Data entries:
- Opening Delimiter -

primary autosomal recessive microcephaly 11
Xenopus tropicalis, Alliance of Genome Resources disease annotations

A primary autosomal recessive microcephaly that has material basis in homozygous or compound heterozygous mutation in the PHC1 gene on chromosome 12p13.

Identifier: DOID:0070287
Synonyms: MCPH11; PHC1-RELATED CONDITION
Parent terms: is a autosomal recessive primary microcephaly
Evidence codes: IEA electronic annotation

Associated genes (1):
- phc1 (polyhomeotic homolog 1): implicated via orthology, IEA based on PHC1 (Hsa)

- Closing Delimiter -
- Opening Delimiter -

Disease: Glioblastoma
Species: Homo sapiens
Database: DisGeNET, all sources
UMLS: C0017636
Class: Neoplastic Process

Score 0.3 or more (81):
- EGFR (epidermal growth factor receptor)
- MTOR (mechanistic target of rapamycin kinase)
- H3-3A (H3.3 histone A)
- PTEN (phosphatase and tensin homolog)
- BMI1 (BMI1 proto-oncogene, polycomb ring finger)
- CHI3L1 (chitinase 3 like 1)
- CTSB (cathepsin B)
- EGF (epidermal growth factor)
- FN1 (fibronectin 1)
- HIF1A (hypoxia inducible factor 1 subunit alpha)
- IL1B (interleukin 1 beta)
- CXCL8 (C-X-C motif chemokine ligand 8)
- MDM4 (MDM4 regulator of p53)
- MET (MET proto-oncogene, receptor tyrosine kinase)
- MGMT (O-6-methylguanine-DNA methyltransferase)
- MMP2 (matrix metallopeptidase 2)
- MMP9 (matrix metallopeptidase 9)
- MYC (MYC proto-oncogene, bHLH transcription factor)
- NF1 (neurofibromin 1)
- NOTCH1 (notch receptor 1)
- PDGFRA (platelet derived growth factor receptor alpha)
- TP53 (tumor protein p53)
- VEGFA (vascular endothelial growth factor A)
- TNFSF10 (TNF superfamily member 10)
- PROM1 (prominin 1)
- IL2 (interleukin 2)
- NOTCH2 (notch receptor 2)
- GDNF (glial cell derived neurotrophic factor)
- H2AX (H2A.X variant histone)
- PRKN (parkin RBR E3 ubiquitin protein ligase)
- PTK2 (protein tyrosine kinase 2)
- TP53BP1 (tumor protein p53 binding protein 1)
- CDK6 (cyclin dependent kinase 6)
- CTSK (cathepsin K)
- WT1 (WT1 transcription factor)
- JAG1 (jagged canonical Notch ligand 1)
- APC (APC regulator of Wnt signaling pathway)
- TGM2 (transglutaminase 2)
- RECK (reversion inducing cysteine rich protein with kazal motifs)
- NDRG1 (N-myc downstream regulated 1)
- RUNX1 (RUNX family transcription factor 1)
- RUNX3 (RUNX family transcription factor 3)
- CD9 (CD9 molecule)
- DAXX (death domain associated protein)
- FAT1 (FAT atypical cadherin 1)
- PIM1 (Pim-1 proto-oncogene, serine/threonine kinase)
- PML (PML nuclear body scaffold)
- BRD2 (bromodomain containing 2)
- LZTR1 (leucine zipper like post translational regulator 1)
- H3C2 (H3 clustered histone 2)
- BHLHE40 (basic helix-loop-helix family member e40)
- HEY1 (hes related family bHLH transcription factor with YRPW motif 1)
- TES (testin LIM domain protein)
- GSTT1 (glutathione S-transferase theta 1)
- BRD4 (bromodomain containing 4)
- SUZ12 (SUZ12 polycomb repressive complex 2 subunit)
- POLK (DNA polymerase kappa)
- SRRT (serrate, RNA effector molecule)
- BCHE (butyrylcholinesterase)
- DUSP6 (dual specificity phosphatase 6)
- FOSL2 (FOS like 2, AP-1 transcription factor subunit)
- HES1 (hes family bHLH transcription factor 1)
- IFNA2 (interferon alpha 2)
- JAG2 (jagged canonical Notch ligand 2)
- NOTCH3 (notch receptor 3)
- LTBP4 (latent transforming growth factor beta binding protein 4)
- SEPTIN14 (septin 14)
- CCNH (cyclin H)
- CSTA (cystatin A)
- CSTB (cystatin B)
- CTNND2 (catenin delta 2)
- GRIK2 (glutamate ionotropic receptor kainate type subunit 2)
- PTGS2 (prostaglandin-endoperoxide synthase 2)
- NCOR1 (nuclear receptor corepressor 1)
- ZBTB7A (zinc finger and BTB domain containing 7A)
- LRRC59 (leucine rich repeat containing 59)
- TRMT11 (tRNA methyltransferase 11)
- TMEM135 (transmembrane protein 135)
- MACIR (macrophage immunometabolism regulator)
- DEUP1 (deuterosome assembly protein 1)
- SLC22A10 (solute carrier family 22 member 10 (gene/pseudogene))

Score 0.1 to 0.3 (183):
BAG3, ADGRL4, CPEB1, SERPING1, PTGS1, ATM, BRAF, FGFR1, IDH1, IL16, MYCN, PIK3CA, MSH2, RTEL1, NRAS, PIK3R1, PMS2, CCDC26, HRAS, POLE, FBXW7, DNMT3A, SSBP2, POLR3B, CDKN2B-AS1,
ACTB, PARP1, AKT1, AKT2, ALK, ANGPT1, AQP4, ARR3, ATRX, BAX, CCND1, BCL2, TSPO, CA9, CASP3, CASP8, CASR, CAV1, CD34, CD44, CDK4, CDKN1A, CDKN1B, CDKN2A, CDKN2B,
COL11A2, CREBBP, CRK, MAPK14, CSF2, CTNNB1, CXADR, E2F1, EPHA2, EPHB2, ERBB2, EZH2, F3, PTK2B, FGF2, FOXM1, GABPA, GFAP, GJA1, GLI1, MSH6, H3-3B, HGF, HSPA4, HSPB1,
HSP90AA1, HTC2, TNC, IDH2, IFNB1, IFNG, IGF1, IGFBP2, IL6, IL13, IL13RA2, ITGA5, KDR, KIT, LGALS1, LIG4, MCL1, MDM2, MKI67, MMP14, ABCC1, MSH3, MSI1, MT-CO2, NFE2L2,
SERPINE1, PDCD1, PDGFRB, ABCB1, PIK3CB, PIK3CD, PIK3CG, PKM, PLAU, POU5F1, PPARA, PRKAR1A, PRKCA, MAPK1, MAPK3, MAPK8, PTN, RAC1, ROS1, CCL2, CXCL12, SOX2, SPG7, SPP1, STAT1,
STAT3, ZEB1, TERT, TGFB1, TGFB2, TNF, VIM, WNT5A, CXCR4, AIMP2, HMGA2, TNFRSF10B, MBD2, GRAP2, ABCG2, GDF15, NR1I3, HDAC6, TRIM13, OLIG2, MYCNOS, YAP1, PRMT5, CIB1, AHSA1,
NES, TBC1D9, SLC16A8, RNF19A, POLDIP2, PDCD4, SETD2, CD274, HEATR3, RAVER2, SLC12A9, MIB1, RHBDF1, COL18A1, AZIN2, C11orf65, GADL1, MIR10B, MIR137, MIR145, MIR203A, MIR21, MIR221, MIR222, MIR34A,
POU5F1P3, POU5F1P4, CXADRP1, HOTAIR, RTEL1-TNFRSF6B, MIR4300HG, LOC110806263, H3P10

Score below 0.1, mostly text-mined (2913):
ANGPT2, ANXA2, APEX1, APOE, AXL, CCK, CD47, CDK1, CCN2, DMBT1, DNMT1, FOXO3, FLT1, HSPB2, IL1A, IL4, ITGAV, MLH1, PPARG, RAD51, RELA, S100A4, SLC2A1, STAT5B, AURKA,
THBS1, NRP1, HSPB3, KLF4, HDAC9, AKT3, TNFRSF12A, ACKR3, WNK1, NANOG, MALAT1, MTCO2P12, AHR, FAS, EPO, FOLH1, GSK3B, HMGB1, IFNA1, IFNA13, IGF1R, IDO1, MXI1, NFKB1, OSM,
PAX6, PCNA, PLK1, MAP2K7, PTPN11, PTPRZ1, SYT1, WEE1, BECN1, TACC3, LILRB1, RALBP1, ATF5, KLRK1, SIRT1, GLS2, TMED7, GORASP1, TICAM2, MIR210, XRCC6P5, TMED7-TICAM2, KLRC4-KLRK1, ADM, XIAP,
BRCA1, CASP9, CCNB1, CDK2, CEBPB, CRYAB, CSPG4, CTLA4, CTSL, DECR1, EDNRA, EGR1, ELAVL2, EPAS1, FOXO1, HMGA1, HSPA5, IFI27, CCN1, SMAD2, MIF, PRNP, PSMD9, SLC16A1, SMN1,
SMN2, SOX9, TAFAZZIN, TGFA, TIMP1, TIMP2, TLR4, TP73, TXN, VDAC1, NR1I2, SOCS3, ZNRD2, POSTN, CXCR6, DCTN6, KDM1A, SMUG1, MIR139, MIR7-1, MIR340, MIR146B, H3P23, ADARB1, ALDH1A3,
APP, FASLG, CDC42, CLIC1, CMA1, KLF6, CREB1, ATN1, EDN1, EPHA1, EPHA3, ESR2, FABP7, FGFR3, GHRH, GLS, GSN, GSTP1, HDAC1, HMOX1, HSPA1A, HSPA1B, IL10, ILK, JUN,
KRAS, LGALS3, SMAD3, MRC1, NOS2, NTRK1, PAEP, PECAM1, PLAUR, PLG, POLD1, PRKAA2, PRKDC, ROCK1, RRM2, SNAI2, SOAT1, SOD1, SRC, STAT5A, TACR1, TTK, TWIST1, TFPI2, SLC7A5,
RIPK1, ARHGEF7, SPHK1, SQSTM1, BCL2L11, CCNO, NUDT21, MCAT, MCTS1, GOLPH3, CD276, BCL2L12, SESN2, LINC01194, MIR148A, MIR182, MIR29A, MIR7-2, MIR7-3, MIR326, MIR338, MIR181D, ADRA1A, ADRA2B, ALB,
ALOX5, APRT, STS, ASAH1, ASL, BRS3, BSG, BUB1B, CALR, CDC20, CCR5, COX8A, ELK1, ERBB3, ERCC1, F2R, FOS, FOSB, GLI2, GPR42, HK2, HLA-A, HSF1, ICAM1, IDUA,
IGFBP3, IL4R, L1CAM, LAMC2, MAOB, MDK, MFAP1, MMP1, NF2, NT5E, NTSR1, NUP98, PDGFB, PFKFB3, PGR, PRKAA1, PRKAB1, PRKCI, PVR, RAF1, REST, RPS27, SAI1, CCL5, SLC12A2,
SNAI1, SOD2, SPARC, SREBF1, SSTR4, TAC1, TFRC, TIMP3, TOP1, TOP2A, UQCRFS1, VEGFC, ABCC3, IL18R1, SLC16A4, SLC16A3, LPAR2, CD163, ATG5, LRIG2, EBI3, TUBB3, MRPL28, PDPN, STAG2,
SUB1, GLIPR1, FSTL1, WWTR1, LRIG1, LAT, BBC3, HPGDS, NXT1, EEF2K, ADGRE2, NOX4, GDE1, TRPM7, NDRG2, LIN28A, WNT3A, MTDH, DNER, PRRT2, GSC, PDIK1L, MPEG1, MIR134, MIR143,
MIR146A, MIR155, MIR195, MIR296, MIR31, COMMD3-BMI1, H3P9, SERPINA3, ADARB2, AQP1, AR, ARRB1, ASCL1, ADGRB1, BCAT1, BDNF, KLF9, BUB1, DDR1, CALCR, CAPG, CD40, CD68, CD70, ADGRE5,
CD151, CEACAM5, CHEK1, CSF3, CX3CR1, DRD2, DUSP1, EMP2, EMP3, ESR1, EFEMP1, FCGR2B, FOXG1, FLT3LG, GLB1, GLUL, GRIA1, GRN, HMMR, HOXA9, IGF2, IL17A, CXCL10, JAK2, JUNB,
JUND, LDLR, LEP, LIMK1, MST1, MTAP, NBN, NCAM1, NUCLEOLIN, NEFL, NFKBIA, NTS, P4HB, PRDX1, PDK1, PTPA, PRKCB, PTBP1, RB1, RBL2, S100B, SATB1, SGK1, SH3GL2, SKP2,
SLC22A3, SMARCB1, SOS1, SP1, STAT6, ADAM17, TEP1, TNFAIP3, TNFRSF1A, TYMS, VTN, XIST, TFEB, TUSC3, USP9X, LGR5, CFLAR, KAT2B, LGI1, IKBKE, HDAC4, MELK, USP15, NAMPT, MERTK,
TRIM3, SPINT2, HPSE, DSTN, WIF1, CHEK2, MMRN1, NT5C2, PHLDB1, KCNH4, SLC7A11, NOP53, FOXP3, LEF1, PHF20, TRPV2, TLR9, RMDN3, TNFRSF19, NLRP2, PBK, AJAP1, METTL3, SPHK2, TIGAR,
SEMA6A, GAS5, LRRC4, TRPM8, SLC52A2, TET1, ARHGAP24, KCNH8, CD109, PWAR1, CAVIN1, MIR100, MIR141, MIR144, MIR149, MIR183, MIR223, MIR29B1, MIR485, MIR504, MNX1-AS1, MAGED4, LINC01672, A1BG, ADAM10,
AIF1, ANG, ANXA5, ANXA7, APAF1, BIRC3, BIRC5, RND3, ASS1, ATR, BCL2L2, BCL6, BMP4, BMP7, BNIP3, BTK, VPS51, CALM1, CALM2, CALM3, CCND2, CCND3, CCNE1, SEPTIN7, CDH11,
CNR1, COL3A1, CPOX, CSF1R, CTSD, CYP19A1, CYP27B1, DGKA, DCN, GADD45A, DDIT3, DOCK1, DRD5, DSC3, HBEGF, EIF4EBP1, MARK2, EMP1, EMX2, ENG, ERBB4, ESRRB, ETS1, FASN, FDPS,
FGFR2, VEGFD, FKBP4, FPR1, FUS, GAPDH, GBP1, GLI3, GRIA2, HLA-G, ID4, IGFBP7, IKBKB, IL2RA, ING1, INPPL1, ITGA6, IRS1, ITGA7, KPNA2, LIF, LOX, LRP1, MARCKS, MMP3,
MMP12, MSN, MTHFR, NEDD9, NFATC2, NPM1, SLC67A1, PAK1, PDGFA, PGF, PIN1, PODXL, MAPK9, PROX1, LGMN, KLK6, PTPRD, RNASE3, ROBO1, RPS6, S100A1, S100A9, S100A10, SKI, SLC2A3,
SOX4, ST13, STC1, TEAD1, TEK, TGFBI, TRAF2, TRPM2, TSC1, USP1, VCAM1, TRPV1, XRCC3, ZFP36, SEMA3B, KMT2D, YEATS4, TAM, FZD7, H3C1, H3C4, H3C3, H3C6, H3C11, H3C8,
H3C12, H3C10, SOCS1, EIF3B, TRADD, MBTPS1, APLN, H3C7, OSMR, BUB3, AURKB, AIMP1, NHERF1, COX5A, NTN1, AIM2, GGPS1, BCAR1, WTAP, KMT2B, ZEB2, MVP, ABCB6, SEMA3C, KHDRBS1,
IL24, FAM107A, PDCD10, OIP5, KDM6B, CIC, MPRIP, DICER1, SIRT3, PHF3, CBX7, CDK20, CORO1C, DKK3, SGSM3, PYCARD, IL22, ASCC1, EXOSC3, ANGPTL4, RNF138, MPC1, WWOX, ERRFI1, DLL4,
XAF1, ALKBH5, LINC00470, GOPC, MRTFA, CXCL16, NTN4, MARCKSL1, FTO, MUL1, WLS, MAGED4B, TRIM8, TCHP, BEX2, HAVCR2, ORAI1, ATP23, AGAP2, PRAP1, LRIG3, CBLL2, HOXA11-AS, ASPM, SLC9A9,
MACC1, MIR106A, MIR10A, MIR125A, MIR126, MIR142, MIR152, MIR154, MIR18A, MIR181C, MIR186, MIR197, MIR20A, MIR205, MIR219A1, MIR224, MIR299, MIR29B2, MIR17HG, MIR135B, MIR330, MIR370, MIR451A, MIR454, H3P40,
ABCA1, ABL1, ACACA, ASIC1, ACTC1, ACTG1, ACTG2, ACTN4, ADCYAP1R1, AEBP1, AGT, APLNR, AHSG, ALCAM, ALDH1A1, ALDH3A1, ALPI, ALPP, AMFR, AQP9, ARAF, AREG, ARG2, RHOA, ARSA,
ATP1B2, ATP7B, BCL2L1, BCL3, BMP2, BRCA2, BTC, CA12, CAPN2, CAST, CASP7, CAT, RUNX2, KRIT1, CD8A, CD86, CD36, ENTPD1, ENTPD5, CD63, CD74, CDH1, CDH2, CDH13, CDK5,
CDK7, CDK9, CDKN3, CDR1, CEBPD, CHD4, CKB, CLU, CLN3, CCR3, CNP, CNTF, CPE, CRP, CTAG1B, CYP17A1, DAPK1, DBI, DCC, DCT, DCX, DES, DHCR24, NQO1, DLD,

- Closing Delimiter -
- Opening Delimiter -

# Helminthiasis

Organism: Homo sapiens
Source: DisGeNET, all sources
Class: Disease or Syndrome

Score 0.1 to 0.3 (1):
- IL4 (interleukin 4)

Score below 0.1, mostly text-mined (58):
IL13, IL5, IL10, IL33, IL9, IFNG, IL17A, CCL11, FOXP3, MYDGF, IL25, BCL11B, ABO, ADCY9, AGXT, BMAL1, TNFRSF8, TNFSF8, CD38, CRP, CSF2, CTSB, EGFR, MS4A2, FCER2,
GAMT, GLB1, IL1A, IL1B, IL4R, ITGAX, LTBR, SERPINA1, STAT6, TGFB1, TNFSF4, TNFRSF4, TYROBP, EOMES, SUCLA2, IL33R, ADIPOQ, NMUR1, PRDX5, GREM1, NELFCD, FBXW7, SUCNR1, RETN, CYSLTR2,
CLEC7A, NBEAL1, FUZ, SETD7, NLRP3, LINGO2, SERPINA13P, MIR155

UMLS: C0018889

- Closing Delimiter -

**YOUR TASK**. Taking the line with "- PDGFRA (platelet" as the first and the line with "- H3C2 (H3 clustered histone 2)" as the last, retype that stretch of the data above exactly, with no other lines.

**TASK OUTPUT**.
- PDGFRA (platelet derived growth factor receptor alpha)
- TP53 (tumor protein p53)
- VEGFA (vascular endothelial growth factor A)
- TNFSF10 (TNF superfamily member 10)
- PROM1 (prominin 1)
- IL2 (interleukin 2)
- NOTCH2 (notch receptor 2)
- GDNF (glial cell derived neurotrophic factor)
- H2AX (H2A.X variant histone)
- PRKN (parkin RBR E3 ubiquitin protein ligase)
- PTK2 (protein tyrosine kinase 2)
- TP53BP1 (tumor protein p53 binding protein 1)
- CDK6 (cyclin dependent kinase 6)
- CTSK (cathepsin K)
- WT1 (WT1 transcription factor)
- JAG1 (jagged canonical Notch ligand 1)
- APC (APC regulator of Wnt signaling pathway)
- TGM2 (transglutaminase 2)
- RECK (reversion inducing cysteine rich protein with kazal motifs)
- NDRG1 (N-myc downstream regulated 1)
- RUNX1 (RUNX family transcription factor 1)
- RUNX3 (RUNX family transcription factor 3)
- CD9 (CD9 molecule)
- DAXX (death domain associated protein)
- FAT1 (FAT atypical cadherin 1)
- PIM1 (Pim-1 proto-oncogene, serine/threonine kinase)
- PML (PML nuclear body scaffold)
- BRD2 (bromodomain containing 2)
- LZTR1 (leucine zipper like post translational regulator 1)
- H3C2 (H3 clustered histone 2)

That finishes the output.